O presente artigo tem como objetivo apresentar um panorama completo da LGPD para advogados, abordando seus princípios, obrigações, responsabilidades e as melhores práticas para a adequação à lei.
Princípios da LGPD na Advocacia
A LGPD estabelece dez princípios fundamentais que devem nortear o tratamento de dados pessoais, aplicáveis integralmente à prática jurídica:
- Finalidade: O tratamento de dados deve ter propósitos legítimos, específicos, explícitos e informados ao titular. Na advocacia, isso significa que os dados coletados devem ser utilizados exclusivamente para o cumprimento do mandato, a prestação de serviços jurídicos e o exercício regular de direitos.

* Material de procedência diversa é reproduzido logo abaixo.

Propanoate metabolism in Gardnerella vaginalis
Subsystem of 2702.511 (emmamglass/bacterialvaginosis_interactions), a genome-scale metabolic model of Gardnerella vaginalis. It holds 5 reactions and 6 genes.
The model file names no subsystems; reactions are grouped by the subsystem or pathway that their identifiers have in BiGG, VMH, KEGG or MetaCyc.

reaction | equation | compartment | EC | gene rule | PMID
rxn00741_c: 2-Hydroxybutyrate:NAD+ oxidoreductase | 2-Hydroxybutyrate + NAD ⇌ 2-Oxobutyrate + NADH + H+ | cytosol | 1.1.1.27 | gva:HMPREF0424_0663 or gvg:HMPREF0421_20527 | -
rxn35425_c: 2-Oxobutanoate formate lyase | CoA + 2-Oxobutyrate ⇌ Formate + Propionyl-CoA | cytosol | 2.3.1.-, 2.3.1.54 | gvg:HMPREF0421_20633 | -
rxn28107_c: PTAALT-RXN | Phosphate + Propionyl-CoA ⇌ CoA + Propionyl phosphate | cytosol | 2.3.1.-, 2.3.1.222, 2.3.1.8 | gvh:HMPREF9231_0975 | -
rxn28091_c: ATP:propanoate phosphotransferase | Propionate + ATP ⇌ Propionyl phosphate + ADP | cytosol | 2.7.2.1, 2.7.2.15 | gvh:HMPREF9231_0976 | -
rxn01615_c: Propane-1,2-diol:NAD+ oxidoreductase | 1,2-Propanediol + NAD ⇌ NADH + H+ + L-Lactaldehyde | cytosol | 1.1.1.77 | gvh:HMPREF9231_0868 | -

Genes: gva:HMPREF0424_0663, gvg:HMPREF0421_20527, gvh:HMPREF9231_0976, gvh:HMPREF9231_0975, gvg:HMPREF0421_20633, gvh:HMPREF9231_0868
# Carbon metabolism - Planctomicrobium stercoris
KEGG pathway pstc01200
Organism: Planctomicrobium stercoris (Prokaryotes > Bacteria > Planctomycetota > Planctomicrobium)
Only part of this genome's gene assignments is listed here.
Class: Pathway map

Carbon metabolism is the most basic aspect of life. This map presents an overall view of central carbon metabolism, where the number of carbons is shown for each compound denoted by a circle, excluding a cofactor (CoA, CoM, THF, or THMPT) that is replaced by an asterisk. The map contains carbon utilization pathways of glycolysis (map00010), pentose phosphate pathway (map00030), and citrate cycle (map00020), and six known carbon fixation pathways (map00710 and map00720) as well as some pathways of methane metabolism (map00680). The six carbon fixation pathways are: (1) reductive pentose phosphate cycle (Calvin cycle) in plants and cyanobacteria that perform oxygenic photosynthesis, (2) reductive citrate cycle in photosynthetic green sulfur bacteria and some chemolithoautotrophs, (3) 3-hydroxypropionate bi-cycle in photosynthetic green nonsulfur bacteria, two variants of 4-hydroxybutyrate pathways in Crenarchaeota called (4) hydroxypropionate-hydroxybutyrate cycle and (5) dicarboxylate-hydroxybutyrate cycle, and (6) reductive acetyl-CoA pathway in methanogenic bacteria.

## Reactions
* Acetyl phosphate <=> Acetyl-CoA. Acetyl-CoA + Orthophosphate <=> CoA + Acetyl phosphate (R00230, EC 2.3.1.8). Catalysed by putative phosphotransacetylase: pduL (SH661x_004174).
- Citrate <=> beta-Citryl-L-glutamate. ATP + Citrate + L-Glutamate <=> ADP + Orthophosphate + beta-Citryl-L-glutamate (R10677, EC 6.3.1.17). Catalysed by beta-citrylglutamate/N-acetylaspartylglutamate synthase: rimkla (133139031).
- 3-Phospho-D-glyceroyl phosphate <=> 2,3-Bisphospho-D-glycerate (R01662, EC 5.4.2.4). Catalysed by bisphosphoglycerate/phosphoglycerate mutase: 133119048.
- 2,3-Bisphospho-D-glycerate <=> 3-Phospho-D-glycerate. 2,3-Bisphospho-D-glycerate + Protein histidine <=> 3-Phospho-D-glycerate + Protein N(tau)-phospho-L-histidine (R01516, EC 5.4.2.11). Catalysed by bisphosphoglycerate/phosphoglycerate mutase: 133119048.
- 2,3-Bisphospho-D-glycerate <=> 2-Phospho-D-glycerate. 2,3-Bisphospho-D-glycerate + H2O <=> 2-Phospho-D-glycerate + Orthophosphate (R09532, EC 3.1.3.80). Catalysed by multiple inositol-polyphosphate phosphatase / 2,3-bisphosphoglycerate 3-phosphatase: 133118411, minpp1b (133121727).
- GTP <=> GMP. GTP + H2O <=> GMP + Diphosphate (R00426, EC 3.6.1.9). Catalysed by ectonucleotide pyrophosphatase/phosphodiesterase family member 1/3: 133125659, enpp1.
- GMP <=> GDP. GDP + H2O <=> GMP + Orthophosphate (R00328, EC 3.6.1.5, 3.6.1.6). Catalysed by apyrase: entpd1, entpd3, entpd8; ectonucleoside triphosphate diphosphohydrolase 5/6: entpd6 (133118605), 133128455, entpd5a (133137567); soluble calcium-activated nucleotidase 1: cant1a (133115181), 133121841; ectonucleoside triphosphate diphosphohydrolase 4: entpd4 (133141152).
- GDP <=> GTP. GTP + H2O <=> GDP + Orthophosphate (R00335, EC 3.6.1.5). Catalysed by apyrase: entpd1, entpd3, entpd8.
- Guanosine 3',5'-bis(diphosphate) <=> GDP. Guanosine 3',5'-bis(diphosphate) + H2O <=> GDP + Diphosphate (R00336, EC 3.1.7.2). Catalysed by guanosine-3',5'-bis(diphosphate) 3'-pyrophosphohydrolase: hddc3 (133131034).
- GDP <=> GTP. GTP + Pyruvate <=> GDP + Phosphoenolpyruvate (R00430, EC 2.7.1.40). Catalysed by pyruvate kinase: 133111203, pkma, pklr.
- GTP <=> 3',5'-Cyclic GMP. GTP <=> 3',5'-Cyclic GMP + Diphosphate (R00434, EC 4.6.1.1, 4.6.1.2). Catalysed by guanylate cyclase, other: 133123121, 133132054; adenylate cyclase 1: adcy1a (133127041), 133137554; adenylate cyclase 2: adcy2a (133128258), adcy2b (133136678); adenylate cyclase 3: adcy3a (133130001); adenylate cyclase 5: adcy5 (133123675); adenylate cyclase 6: 133138321; adenylate cyclase 7: adcy7 (133111290), 133130254; adenylate cyclase 8: 133128458, adcy8 (133137625); adenylate cyclase 9: 133113914; guanylate cyclase soluble subunit alpha: gucy1a2 (133107211), gucy1a1 (133130640), 133135510; guanylate cyclase soluble subunit beta: 133108184, gucy1b1 (133130641); heat-stable enterotoxin receptor: 133114719, 133122001; guanylate cyclase 2D/E: gucy2d (133123425), 133133276; guanylate cyclase 2F: 133107604, gc2 (133123435), 133132836, 133133260; atrial natriuretic peptide receptor 1: 133137665, npr1b (133138517); atrial natriuretic peptide receptor 2: 133126780, 133135915, npr2 (133142118); guanylate cyclase 2G: gucy2g (133121205).
- 3',5'-Cyclic GMP <=> GMP. 3',5'-Cyclic GMP + H2O <=> GMP (R01234, EC 3.1.4.17, 3.1.4.35). Catalysed by rod cGMP-specific 3',5'-cyclic phosphodiesterase subunit alpha: pde6a (133124502); cGMP-inhibited 3',5'-cyclic phosphodiesterase B: pde3b (133131487); dual 3',5'-cyclic-AMP and -GMP phosphodiesterase 11: pde11a (133124437), pde11al (133130210); calcium/calmodulin-dependent 3',5'-cyclic nucleotide phosphodiesterase: 133123371; rod cGMP-specific 3',5'-cyclic phosphodiesterase subunit beta: pde6b (133142027); cone cGMP-specific 3',5'-cyclic phosphodiesterase subunit alpha': pde6c (133117373), 133118435; retinal rod rhodopsin-sensitive cGMP 3',5'-cyclic phosphodiesterase subunit delta: pde6d (133127323); retinal rod rhodopsin-sensitive cGMP 3',5'-cyclic phosphodiesterase subunit gamma: 133115140, pde6gb (133122558); retinal cone rhodopsin-sensitive cGMP 3',5'-cyclic phosphodiesterase subunit gamma: 133115258, 133121288; high affinity cGMP-specific 3',5'-cyclic phosphodiesterase 9: 133116581, pde9aa (133123837), si:dkey-219c10.4 (133125006), pde9ab (133132995); cGMP-specific 3',5'-cyclic phosphodiesterase: pde5ab (133135432); cGMP-dependent 3',5'-cyclic phosphodiesterase: pde2a (133108205), 133132081; cAMP and cAMP-inhibited cGMP 3',5'-cyclic phosphodiesterase 10: pde10a (133118111); cGMP-inhibited 3',5'-cyclic phosphodiesterase A: 133119347, pde3a (133134483).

- Adequação: O tratamento deve ser compatível com as finalidades informadas ao titular.
- Necessidade: A coleta de dados deve ser limitada ao mínimo necessário para a realização das finalidades. O advogado deve questionar se determinado dado é realmente imprescindível para o caso em questão.
- Livre Acesso: O titular tem direito de acesso facilitado e gratuito às informações sobre o tratamento de seus dados.
- Qualidade dos Dados: O titular tem direito de acesso facilitado e gratuito às informações sobre o tratamento de seus dados, bem como à correção de dados incompletos, inexatos ou desatualizados.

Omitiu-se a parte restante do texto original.